Back at the mill site, you can pan for gold and garnets yourself, explore the ruins of the old mine, and warm up after your visit with hot chocolate.

Crow Creek Gold Mine, Girdwood

View of Crow Creek Gold Mine, Girdwood

Crow Creek Gold Mine, Girdwood

Although pretty Girdwood is better known nowadays as a gateway to the ski slopes and hiking trails of Mount Alyeska, its modern origins are connected to the Gold Rush.

James Girdwood, after whom the Alaskan town is named, made the first claim on nearby Crow Creek in 1896. In the space of just two years, Crow Creek Mine had become the most productive mine in the area. It’s still operational today.

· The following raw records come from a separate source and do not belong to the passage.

74. Glycyl-L-aspartate transport via ABC system (GLYASPabc)
   ATP [cytosol] + Glycyl-L-aspartate [extracellular space] + H2O [cytosol] → ADP [cytosol] + Glycyl-L-aspartate [cytosol] + H+ [cytosol] + phosphate [cytosol]
   Genes: (SCK_RS16190 or SCK_RS06865) or (SCK_RS06855 or SCK_RS16180) or (SCK_RS06860 or SCK_RS16195) or (SCK_RS14735 or SCK_RS16175 or SCK_RS11775 or SCK_RS08360 or SCK_RS15940 or SCK_RS10445 or SCK_RS06840 or SCK_RS06435 or SCK_RS16095 or SCK_RS03850)
   MetaNetX MNXR66732

75. Glycine betaine transport via ABC system (GLYBabc)
   ATP [cytosol] + glycine betaine [extracellular space] + H2O [cytosol] → ADP [cytosol] + glycine betaine [cytosol] + H+ [cytosol] + phosphate [cytosol]
   Genes: (SCK_RS14350 and SCK_RS14345 and SCK_RS14350) or SCK_RS05710 or SCK_RS05715 or SCK_RS14345
   MetaNetX MNXR2744

76. Gly-Cys ABC transporter (GLYCYSabc)
   ATP [cytosol] + Gly-Cys [extracellular space] + H2O [cytosol] → ADP [cytosol] + Gly-Cys [cytosol] + H+ [cytosol] + phosphate [cytosol]
   Genes: (SCK_RS16190 or SCK_RS06865) or (SCK_RS16180 or SCK_RS06855) or (SCK_RS16195 or SCK_RS06860) or (SCK_RS15940 or SCK_RS10445 or SCK_RS06840 or SCK_RS06435 or SCK_RS14735 or SCK_RS11775 or SCK_RS16175 or SCK_RS08360 or SCK_RS03850 or SCK_RS16095)
   MetaNetX MNXR29608

77. Glycerol Transport via Channel (GLYCt)
   Glycerol [cytosol] ⇌ Glycerol [extracellular space]
   Genes: SCK_RS12220 or SCK_RS12005
   MetaNetX MNXR100343

78. Glycyl-L-glutamine transport via ABC system (GLYGLNabc)
   ATP [cytosol] + Glycyl-L-glutamine [extracellular space] + H2O [cytosol] → ADP [cytosol] + Glycyl-L-glutamine [cytosol] + H+ [cytosol] + phosphate [cytosol]
   Genes: (SCK_RS06865 or SCK_RS16190) or (SCK_RS06855 or SCK_RS16180) or (SCK_RS16195 or SCK_RS06860) or (SCK_RS03850 or SCK_RS16095 or SCK_RS10445 or SCK_RS06840 or SCK_RS06435 or SCK_RS15940 or SCK_RS16175 or SCK_RS11775 or SCK_RS08360 or SCK_RS14735)
   MetaNetX MNXR66739

79. Glycyl-L-glutamate transport via ABC system (GLYGLUabc)
   ATP [cytosol] + Glycyl-L-glutamate [extracellular space] + H2O [cytosol] → ADP [cytosol] + Glycyl-L-glutamate [cytosol] + H+ [cytosol] + phosphate [cytosol]
   Genes: (SCK_RS16190 or SCK_RS06865) or (SCK_RS06855 or SCK_RS16180) or (SCK_RS16195 or SCK_RS06860) or (SCK_RS03850 or SCK_RS16095 or SCK_RS15940 or SCK_RS10445 or SCK_RS06840 or SCK_RS06435 or SCK_RS14735 or SCK_RS16175 or SCK_RS11775 or SCK_RS08360)
   MetaNetX MNXR66729

80. Transport of Glycylleucine by the Apical Pept1 Amino Acid Transporters (GLYLEUPEPT1tc)
   Glycylleucine [extracellular space] + H+ [extracellular space] → Glycylleucine [cytosol] + H+ [cytosol]
   Genes: (SCK_RS16190 or SCK_RS06865) or (SCK_RS06855 or SCK_RS16180) or (SCK_RS16195 or SCK_RS06860) or (SCK_RS15940 or SCK_RS06435 or SCK_RS06840 or SCK_RS10445 or SCK_RS14735 or SCK_RS08360 or SCK_RS11775 or SCK_RS16175 or SCK_RS03850 or SCK_RS16095)
   MetaNetX MNXR100350

81. Glycyl-L-methionine transport via ABC system (GLYMETabc)
   ATP [cytosol] + Glycyl-L-methionine [extracellular space] + H2O [cytosol] → ADP [cytosol] + Glycyl-L-methionine [cytosol] + H+ [cytosol] + phosphate [cytosol]
   Genes: (SCK_RS06865 or SCK_RS16190) or (SCK_RS16180 or SCK_RS06855) or (SCK_RS06860 or SCK_RS16195) or (SCK_RS11775 or SCK_RS16175 or SCK_RS08360 or SCK_RS14735 or SCK_RS10445 or SCK_RS06435 or SCK_RS06840 or SCK_RS15940 or SCK_RS16095 or SCK_RS03850)
   MetaNetX MNXR66730
One subsystem of Model Exported from COBRA Toolbox (sybirg/S12_gem), a genome-scale metabolic model of an organism or community that the file does not name: 4 reactions and 8 genes.

reaction | equation | compartment | EC | gene rule | PMID
3-oxo-cis-vaccenoyl-[acp] synthase | Malonyl-acyl-carrierprotein- + H+ + O-(S-9Z-hexadecenoylpantetheine-4'-phosphoryl)-L-serine residue => 3-oxo-cis-vaccenoyl-ACPs + Acyl carrier protein + CO2 | unknownCompartment1 | - | RPPX_RS17050 | -
3-oxo-cis-vaccenoyl-[acp] reductase | 3-oxo-cis-vaccenoyl-ACPs + NADPH + H+ => NADP+ + (R)-3-hydroxy-cis-vacc-11-enoyl-[acp] | unknownCompartment1 | - | RPPX_RS05570 or RPPX_RS06300 or RPPX_RS09655 or RPPX_RS17040 or RPPX_RS19690 | -
3-hydroxy cis vaccenoyl-[acp] dehydratase | (R)-3-hydroxy-cis-vacc-11-enoyl-[acp] => H2O + a ( 2-trans-11-cis)-octadeca-2,11-dienoyl-[acyl-carrier protein] | unknownCompartment1 | - | RPPX_RS15450 | -
cis-vaccenoyl-[acp] thioesterase | Cis-vaccenoyl-ACPs + H2O => Acyl carrier protein + cis-vaccenate + H+ | unknownCompartment1 | - | RPPX_RS18810 | -

Subsystem: cis-vaccenate biosynthesis
11. r796
   acyl-carrier protein + malonyl-CoA -> CoA + malonyl-[acp]  (cytoplasm)
   Genes: 155850

12. r1124
   malonyl-[acp] + S-adenosyl-L-methionine -> malonyl-[acyl-carrier protein] methyl ester + S-adenosyl-L-homocysteine  (cytoplasm)
   Genes: 45111

13. r484
   S-adenosyl-L-homocysteine -> adenosine + L-homocysteine  (cytoplasm)
   Genes: 155066

14. r623
   adenine + D-ribose 1-phosphate <-> adenosine + phosphate  (cytoplasm)
   Genes: 105288

15. r626
   adenosine + ATP -> ADP + AMP  (cytoplasm)
   Genes: 156970

16. r488
   L-homocysteine + S-adenosyl-L-methionine -> L-methionine + S-adenosyl-L-homocysteine  (cytoplasm)
   Genes: 143145

17. biomass
   0.227994 L-alanine + 0.149914 L-arginine + 0.143667 L-asparagine + 0.181146 L-aspartate + 88.3028 ATP + chitosan + 0.00258 chitin + 0.0118328 CTP + 0.0437248 L-cysteine + 0.01955 diglycerides + 0.00347904 dATP + 0.00226944 dCTP + 0.00228096 dGTP + 0.00349056 dTTP + 0.11785 sterol ester + 0.05227 free fatty acid + 0.29678 GDP-L-fucose + 0.143667 L-glutamine + 0.184269 L-glutamate + 0.0018 glycogenin + 0.162406 glycine + 0.0112716 GTP + 0.0812032 L-histidine + 0.181146 L-isoleucine + 0.284211 L-leucine + 0.187392 L-lysine + 0.11386 D-mannose + 0.07808 L-methionine + 0.00684 phosphatidate + 0.03188 phosphatidylcholines + 0.04264 phosphatidylethanolamines + 0.128051 L-phenylalanine + 0.00093 1-phosphatidyl-1D-myo-inositols + 0.14679 L-proline + 0.00302 phosphatidylserine + 0.24361 L-serine + 0.725 triglycerides + 0.187392 L-threonine + 0.0374784 L-tryptophan + 0.106189 L-tyrosine + 0.77927 UDP-D-glucuronate + 0.0105232 UTP + 0.227994 L-valine -> 88.3028 ADP + biomass + 88.3028 phosphate  (cytoplasm)

18. r483
   ATP + L-methionine -> phosphate + diphosphate + S-adenosyl-L-methionine  (cytoplasm)
   Genes: 25399 or 155914

19. r1120
   dethiobiotin + 2 S-adenosyl-L-methionine + sulfur -> biotin + 2 deoxyadenosine + 2 L-methionine  (cytoplasm)
   Genes: 155891

20. r1122
   ATP + biotin -> biotinyl-5'-AMP + diphosphate  (cytoplasm)
   Genes: 153964 or 105712

21. r1123
   apo-[carboxylase] + biotinyl-5'-AMP -> AMP + holo-[carboxylase]  (cytoplasm)
   Genes: 153964 or 105712

22. r793
   ATP + holo-[carboxylase] + HCO3 -> ADP + carboxybiotin-carboxyl-carrier protein + phosphate  (cytoplasm)
   Genes: 109696 or 104887

23. r620
   deoxyadenosine + phosphate <-> adenine + 2-deoxyribose 1-phosphate  (cytoplasm)
   Genes: 105288

24. r618
   adenine + 5-phospho-alpha-D-ribose 1-diphosphate -> AMP + diphosphate  (cytoplasm)
   Genes: 48200

25. r621
   deoxyguanosine + phosphate <-> 2-deoxyribose 1-phosphate + guanine  (cytoplasm)
   Genes: 105288

26. r619
   deoxyinosine + phosphate <-> 2-deoxyribose 1-phosphate + hypoxanthine  (cytoplasm)
   Genes: 105288

27. r622
   hypoxanthine + D-ribose 1-phosphate <-> inosine + phosphate  (cytoplasm)
   Genes: 105288

28. r649
   hypoxanthine + 5-phospho-alpha-D-ribose 1-diphosphate -> IMP + diphosphate  (cytoplasm)
   Genes: 110093

29. r659
   IMP -> inosine + phosphate  (cytoplasm)
   Genes: 114642 or 127721

30. r574
   IMP + NAD(+) -> NADH + xanthosine 5'-phosphate  (cytoplasm)
   Genes: 115003 or 145296

31. r660
   xanthosine 5'-phosphate -> phosphate + xanthosine  (cytoplasm)
   Genes: 114642 or 127721

32. r624
   D-ribose 1-phosphate + xanthine <-> phosphate + xanthosine  (cytoplasm)
   Genes: 105288

33. r559
   ATP + L-glutamine + xanthosine 5'-phosphate -> AMP + L-glutamate + GMP + diphosphate  (cytoplasm)
   Genes: 148405 or 157603

34. r1016
   ATP + L-glutamate + tetrahydrofolate <-> ADP + phosphate + tetrahydrofolyl-(Glu)n  (cytoplasm)
   Genes: 178675

35. r344
   L-glutamate + NAD(+) <-> 2-oxoglutarate + NADH + NH3  (cytoplasm)
   Genes: 146433 or 144242

36. r346
   L-glutamate + H2O + NADP(+) <-> 2-oxoglutarate + NADPH + NH3  (cytoplasm)
   Genes: 152608

37. r531
   2-oxoglutarate + L-kynurenine -> 4-(2-Aminophenyl)-2,4-dioxobutanoate + L-glutamate  (cytoplasm)
   Genes: 154668

38. r402
   2-oxoglutarate + L-leucine <-> L-glutamate + (2S)-2-isopropyl-3-oxosuccinate  (cytoplasm)
   Genes: 46339 or 155541 or 108222

39. r400
   2-oxoglutarate + L-valine <-> L-glutamate + (R)-3-methyl-2-oxobutanoate  (cytoplasm)
   Genes: 46339 or 155541 or 108222

40. r309
   L-glutamate + N2-acetyl-L-ornithine -> N-acetyl-L-glutamate + L-ornithine  (cytoplasm)
   Genes: 136784

41. r297
   carbamoyl phosphate + L-ornithine -> L-citrulline + phosphate  (cytoplasm)
   Genes: 115952

42. r298
   L-aspartate + ATP + L-citrulline <-> AMP + N-(L-arginino)succinate + diphosphate  (cytoplasm)
   Genes: 145299

43. r299
   N-(L-arginino)succinate <-> L-arginine + fumarate  (cytoplasm)
   Genes: 154457

44. r300
   L-arginine -> L-ornithine + urea  (cytoplasm)
   Genes: 155588

45. r320
   L-ornithine <-> NH3 + L-proline  (cytoplasm)
   Genes: 139984

46. protein
   0.073 L-alanine + 0.048 L-arginine + 0.046 L-asparagine + 0.058 L-aspartate + 5.168 ATP + 0.014 L-cysteine + 0.046 L-glutamine + 0.059 L-glutamate + 0.052 glycine + 0.026 L-histidine + 0.058 L-isoleucine + 0.091 L-leucine + 0.06 L-lysine + 0.025 L-methionine + 0.041 L-phenylalanine + 0.047 L-proline + 0.078 L-serine + 0.06 L-threonine + 0.012 L-tryptophan + 0.034 L-tyrosine + 0.073 L-valine -> 5.168 ADP + 5.168 phosphate + Protein  (cytoplasm)

47. r240
   dolichyl beta-D-mannosyl phosphate + Protein -> dolichyl phosphate + O-D-mannosylprotein  (cytoplasm)
   Genes: 151941 or 160449 or 112156 or 116926 or 141234 or 146788 or 151650

48. r232
   dolichyl phosphate + GDP-mannose <-> dolichyl beta-D-mannosyl phosphate + GDP  (cytoplasm)
   Genes: 154715

49. r318
   ATP + L-proline + transfer RNA -> AMP + L-prolyl-tRNA(Pro) + diphosphate  (cytoplasm)
   Genes: 148580 or 32820

50. r312
   2-oxoglutarate + L-ornithine -> L-glutamate 5-semialdehyde + L-glutamate  (cytoplasm)
   Genes: 157538
One subsystem of AGORA2 Escherichia coli KTE6, a genome-scale metabolic model of Escherichia coli KTE6, version 2.01: 6 reactions and 8 genes.

- L-Carnitinyl-CoA ⇌ crotonobetainyl-CoA + H2O in the cytosol. Carnityl-CoA dehydratse (EC 4.2.1.149), encoded by WP_000004399.1 or WCG_RS13705.
- 2,3-Dihydroxybenzoate + ATP + H+ → (2,3-Dihydroxybenzoyl)adenylate + Diphosphate in the cytosol. 2,3-dihydroxybenzoate adenylate synthase (EC 2.7.7.58), encoded by WCG_RS11045.
- L-Arginyl-Protein + H2O + H+ ⇌ Ammonium + Protein L-citrulline in the cytosol. Protein arginine iminohydrolase, encoded by WCG_RS11385.
- NADP+ + Protein dithiol ⇌ H+ + NADPH + Protein disulfide in the cytosol. NADPH protein-disulfide oxidoreductase, encoded by WCG_RS15190.
- ATP + Dephospho-CoA + H+ ⇌ Adenine + 2-(5-triphosphoribosyl)-3-dephospho-CoA in the cytosol. triphosphoribosyl-dephospho-CoA synthase, encoded by WCG_RS00665 or WP_001295473.1.
- H2O + Peptide-L-methionine + Oxidized thioredoxin ⇌ Peptide-L-methionine (R)-S-oxide + Reduced thioredoxin in the cytosol. Peptide-methionine thioredoxin-disulfide S-oxidoreductase, encoded by WCG_RS04765.

Genes: WP_000004399.1, WCG_RS13705, WCG_RS11045, WCG_RS11385, WCG_RS15190, WCG_RS00665, WP_001295473.1, WCG_RS04765

Subsystem: Others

View of a house in Crow Creek Gold Mine, Girdwood

Crow Creek Gold Mine, Girdwood

Join a guided tour to see the old buildings and original sluices and watch actual gold miners at work.

Various different techniques and pieces of equipment are used at Cow Creek, and you can try some yourself. You’ll be issued with a gold pan, shovel, bucket, a glass vial for your loot, and a pay dirt packet to start you off.

If you can tear yourself away from gold panning, there are beautiful gardens to explore against a backdrop of jagged, snow-covered mountains.

Pioneer Park, Fairbanks

View of Pioneer Park, Fairbanks

Pioneer Park, Fairbanks

Fairbanks had its own gold rush at the turn of the 20th century when gold was found in the rivers to the north of what’s now the city. Relive those heady times today in Fairbanks’ Pioneer Park, a themed village and visitor attraction that whisks you back to the Alaska of the Gold Rush era.

Some of the buildings are original, moved from the city’s downtown area for their protection, with one street preserved as it would have looked during the Gold Rush years.

You can visit Mining Valley while you’re here, where vintage mining equipment gives you a good idea of what digging for gold was actually like. In the evenings, there’s a salmon bake and a show that brings some of the characters from those colorful days to life.

Juneau-Douglas City Museum, Juneau

Exterior of Juneau-Douglas City Museum, Juneau

Juneau-Douglas City Museum Photo by Gillfoto on Wikimedia Commons, licensed under CC BY-SA 4.0

Another captivating museum in Alaska’s capital, the Juneau-Douglas City Museum features a mining gallery with interactive exhibits where you can boost your knowledge of the Gold Rush.

Visiting here is one of the best things to do in Juneau. There are displays of rocks and minerals and an interactive cross-section of the Treadwell Mine, which endured a catastrophic collapse in 1917.

You’ll also learn about mining techniques, while kids can dress in miner’s clothing and hard hats and learn about how mine phones worked for communication. There’s a 26-minute documentary, too, which tells you the story of Juneau from the origins of the Tlingit through the Gold Rush era to the present day.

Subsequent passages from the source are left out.